We also conclude that the IJ did not err in considering Zhang’s failure to produce a corroborating affidavit from his wife in determining whether Zhang’s testimony was credible. See Diallo v. INS, 232 F.3d at 290 (stating that the IJ can consider “the extent to which [the applicant’s story] was corroborated” in determining whether the testimony was credible but noting that applicant’s “simple failure to produce any particular documentary support cannot serve as the sole basis of an adverse credibility finding”).
In sum, because the IJ’s finding that Zhang was not credible on his claims of persecution finds reasonable support in the record, we are obliged to uphold the denial of his application for asylum and withholding of deportation.
3. Pattern and Practice Claim
Zhang also challenges the agency’s failure to grant him asylum on the basis that he is one of a group of similarly situated individuals subjected to a pattern or practice of persecution. See 8 C.F.R. § 208.13(b) (2) (iii) (providing that an applicant need not establish reasonable possibility that he will be subjected to persecution if he can show “a pattern or practice ... of persecution of a group of persons similarly situated to the applicant,” and the applicant is a member of the group). Zhang’s failure to raise this claim before the BIA precludes our review.
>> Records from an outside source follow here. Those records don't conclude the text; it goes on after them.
Genes
- NECTIN1 (125625364): nectin-1 isoform X1 [K06081]
- NECTIN2 (125625569): nectin-2 isoform X1 [K06531]
- NECTIN3 (125645267): nectin-3 isoform X1 [K06592]
- NECTIN4 (125625554): nectin-4 isoform X1 [K06593]
- PARD3 (125631285): partitioning defective 3 homolog isoform X1 [K04237]
- SRC (125621973): proto-oncogene tyrosine-protein kinase Src isoform X1 [K05704; EC 2.7.10.2]
- FARP2 (125642055): FERM, ARHGEF and pleckstrin domain-containing protein 2 isoform X1 [K06082]
- CDC42 (125624339): cell division control protein 42 homolog isoform X1 [K04393]
- RAC1 (125643452): ras-related C3 botulinum toxin substrate 1 [K04392]
- RAC2 (125628407): ras-related C3 botulinum toxin substrate 2 isoform X1 [K07860]
- RAC3 (125621189): ras-related C3 botulinum toxin substrate 3 [K07861]
- WASL (125630668): neural Wiskott-Aldrich syndrome protein [K23612]
- WAS (125628292): wiskott-Aldrich syndrome protein [K05747]
- IQGAP1 (125643419): ras GTPase-activating-like protein IQGAP1 isoform X1 [K16848]
- BAIAP2 (125621707): brain-specific angiogenesis inhibitor 1-associated protein 2 isoform X1 [K05627]
- 125627880: brain-specific angiogenesis inhibitor 1-associated protein 2-like isoform X1 [K05627]
- WASF1 (125634281): wiskott-Aldrich syndrome protein family member 1 isoform X1 [K05753]
- WASF2 (125624627): wiskott-Aldrich syndrome protein family member 2 [K05748]
- WASF3 (125634857): wiskott-Aldrich syndrome protein family member 3 isoform X1 [K06083]
- 125642517: wiskott-Aldrich syndrome protein family member 3-like isoform X1 [K06083]
- AFDN (125633954): afadin isoform X1 [K05702]
- LMO7 (125637652): LIM domain only protein 7 isoform X1 [K06084]
- 125627548: afadin- and alpha-actinin-binding protein-like [K06085]
- SSX2IP (125641529): afadin- and alpha-actinin-binding protein isoform X1 [K06085]
- SORBS1 (125639403): sorbin and SH3 domain-containing protein 1 isoform X1 [K06086]
- ACTN4 (125628398): alpha-actinin-4 isoform X1 [K05699]
- ACTN1 (125637611): alpha-actinin-1 isoform X1 [K05699]
- VCL (125640217): vinculin isoform X1 [K05700]
- TJP1 (125643530): LOW QUALITY PROTEIN: tight junction protein ZO-1 [K05701]
- 125645307: B-cadherin-like [K05689]
- CTNND1 (125638847): catenin delta-1 isoform X1 [K05690]
- CTNNB1 (125631735): catenin beta-1 [K02105]
- CTNNA3 (125640544): catenin alpha-3 [K05691]
- CTNNA1 (125640885): catenin alpha-1 [K05691]
- CTNNA2 (125635097): catenin alpha-2 isoform X1 [K05691]
- ACTG1 (125621162): actin, cytoplasmic 2 [K05692]
- ACTBL2 (125636901): LOW QUALITY PROTEIN: beta-actin-like protein 2 [K05692]
- ACTRT3 (125642905): actin-related protein T3 [K05692]
- 125643424: actin, cytoplasmic type 5 [K05692]
- ACTB (125643554): actin, cytoplasmic 1 [K05692]
- ACTL8 (125624242): actin-like protein 8 [K05692]
- 125631072: actin, muscle [K05692]
- 125643988: uncharacterized protein LOC125643988 [K05692]
- 125644321: actin, cytoplasmic type 5-like [K05692]
- RHOA (125639525): transforming protein RhoA isoform X1 [K04513]
- 125628424: transforming protein RhoA-like isoform X1 [K04513]
- ACP1 (125634518): low molecular weight phosphotyrosine protein phosphatase isoform X1 [K14394; EC 3.1.3.2, 3.1.3.48]
- PTPRM (125632326): receptor-type tyrosine-protein phosphatase mu isoform X1 [K05693; EC 3.1.3.48]
- PTPRB (125630190): receptor-type tyrosine-protein phosphatase beta isoform X1 [K05694; EC 3.1.3.48]
- PTPRF (125641723): receptor-type tyrosine-protein phosphatase F isoform X1 [K05695; EC 3.1.3.48]
- PTPN1 (125622571): tyrosine-protein phosphatase non-receptor type 1 isoform X1 [K05696; EC 3.1.3.48]
- PTPN6 (125622654): tyrosine-protein phosphatase non-receptor type 6 isoform X1 [K05697; EC 3.1.3.48]
- PTPRJ (125638586): receptor-type tyrosine-protein phosphatase eta [K05698; EC 3.1.3.48]
- CSNK2A1 (125622662): casein kinase II subunit alpha isoform X1 [K03097; EC 2.7.11.1]
- 125630889: casein kinase II subunit alpha-like isoform X1 [K03097; EC 2.7.11.1]
- CSNK2A2 (125645374): casein kinase II subunit alpha' isoform X1 [K03097; EC 2.7.11.1]
- CSNK2B (125621276): casein kinase II subunit beta isoform X1 [K03115]
- TCF7 (125641612): transcription factor 7 isoform X1 [K02620]
- TCF7L1 (125626470): transcription factor 7-like 1 isoform X1 [K04490]
- TCF7L2 (125639965): transcription factor 7-like 2 isoform X1 [K04491]
- LEF1 (125635259): lymphoid enhancer-binding factor 1 isoform X1 [K04492]
- IGF1R (125643327): insulin-like growth factor 1 receptor isoform X1 [K05087; EC 2.7.10.1]
- INSR (125627278): insulin receptor isoform X1 [K04527; EC 2.7.10.1]
- MET (125630351): hepatocyte growth factor receptor [K05099; EC 2.7.10.1]
- EGFR (125631817): epidermal growth factor receptor isoform X1 [K04361; EC 2.7.10.1]
- ERBB2 (125626753): receptor tyrosine-protein kinase erbB-2 [K05083; EC 2.7.10.1]
- FGFR1 (125626448): LOW QUALITY PROTEIN: fibroblast growth factor receptor 1 [K04362; EC 2.7.10.1]
- 125626139: tyrosine-protein kinase Fer-like [K08889; EC 2.7.10.2]
- FER (125636440): tyrosine-protein kinase Fer isoform X1 [K08889; EC 2.7.10.2]
- FYN (125634270): tyrosine-protein kinase Fyn isoform X1 [K05703; EC 2.7.10.2]
- YES1 (125632352): tyrosine-protein kinase Yes [K05705; EC 2.7.10.2]
- MAPK1 (125623233): mitogen-activated protein kinase 1 isoform X1 [K04371; EC 2.7.11.24]
- MAPK3 (125638210): mitogen-activated protein kinase 3 [K04371; EC 2.7.11.24]
- SNAI2 (125632431): zinc finger protein SNAI2 [K05706]
- SNAI1 (125622445): zinc finger protein SNAI1 [K05707]
- TGFBR1 (125631915): TGF-beta receptor type-1 isoform X1 [K04674; EC 2.7.11.30]
- TGFBR2 (125631639): TGF-beta receptor type-2 isoform X1 [K04388; EC 2.7.11.30]
- 125645204: LOW QUALITY PROTEIN: TGF-beta receptor type-2-like [K04388; EC 2.7.11.30]
- SMAD3 (125643757): mothers against decapentaplegic homolog 3 [K23605]
- SMAD4 (125636758): mothers against decapentaplegic homolog 4 [K04501]
- 125625862: LOW QUALITY PROTEIN: mothers against decapentaplegic homolog 4-like [K04501]
- EP300 (125629580): histone acetyltransferase p300 isoform X1 [K04498; EC 2.3.1.48]
- CREBBP (125644386): CREB-binding protein isoform X1 [K04498; EC 2.3.1.48]
- MAP3K7 (125634374): mitogen-activated protein kinase kinase kinase 7 isoform X1 [K04427; EC 2.7.11.25]
- 125629137: serine/threonine-protein kinase NLK2-like [K04468; EC 2.7.11.24]
- NLK (125623846): serine/threonine-protein kinase NLK isoform X1 [K04468; EC 2.7.11.24]
- 125638672: serine/threonine-protein kinase NLK2-like [K04468; EC 2.7.11.24]
- CDH5 (125620726): cadherin-5 [K06533]
- HEG1 (125644653): protein HEG homolog 1 [K24472]
- KRIT1 (125631427): krev interaction trapped protein 1 isoform X1 [K17705]
- CCM2 (125631113): cerebral cavernous malformations 2 protein isoform X1 [K26416]
- PDCD10 (125642506): programmed cell death protein 10 isoform X1 [K18269]
- SMURF2 (125621068): E3 ubiquitin-protein ligase SMURF2 isoform X1 [K04678; EC 2.3.2.26]
- SMURF1 (125643657): E3 ubiquitin-protein ligase SMURF1 isoform X1 [K04678; EC 2.3.2.26]
- RAP1A (125625088): ras-related protein Rap-1A isoform X1 [K04353]
- RAP1B (125630229): ras-related protein Rap-1b [K07836]
- RASIP1 (125627930): ras-interacting protein 1 isoform X1 [K26417]
- RADIL (125644293): ras-associating and dilute domain-containing protein isoform X1 [K26418]
- ARHGAP29 (125641775): rho GTPase-activating protein 29 isoform X1 [K20644]
- ROCK1 (125632360): rho-associated protein kinase 1 isoform X1 [K04514; EC 2.7.11.39]
- ROCK2 (125634574): rho-associated protein kinase 2 isoform X1 [K17388; EC 2.7.11.39]
- MYL2 (125623103): myosin regulatory light chain 2, ventricular/cardiac muscle isoform isoform X1 [K10351]
- MYL5 (125637243): myosin light chain 5 [K12753]
- MYL7 (125626442): myosin regulatory light chain 2, atrial isoform [K12754]
- MYL9 (125622365): myosin regulatory light polypeptide 9 [K12755]
- MYL10 (125624016): myosin regulatory light chain 10 [K12756]
- 125632341: myosin regulatory light chain 2, smooth muscle minor isoform [K12757]
- 125632342: myosin regulatory light chain 12B-like [K12757]
- MYL11 (125638959): myosin regulatory light chain 2, skeletal muscle isoform [K12758]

See 8 U.S.C. § 1252(d); see also United States v. Gonzalez-Roque, 301 F.3d 39, 46 (2d Cir.2002). The statutory exhaustion requirement set forth in § 1252(d) is “mandatory, and courts are not free to dispense with [it].” Bastek v. Fed. Crop Ins. Corp., 145 F.3d 90, 94 (2d Cir.1998).
We have considered all of petitioner’s claims and find them meritless. We therefore DENY the petition for review.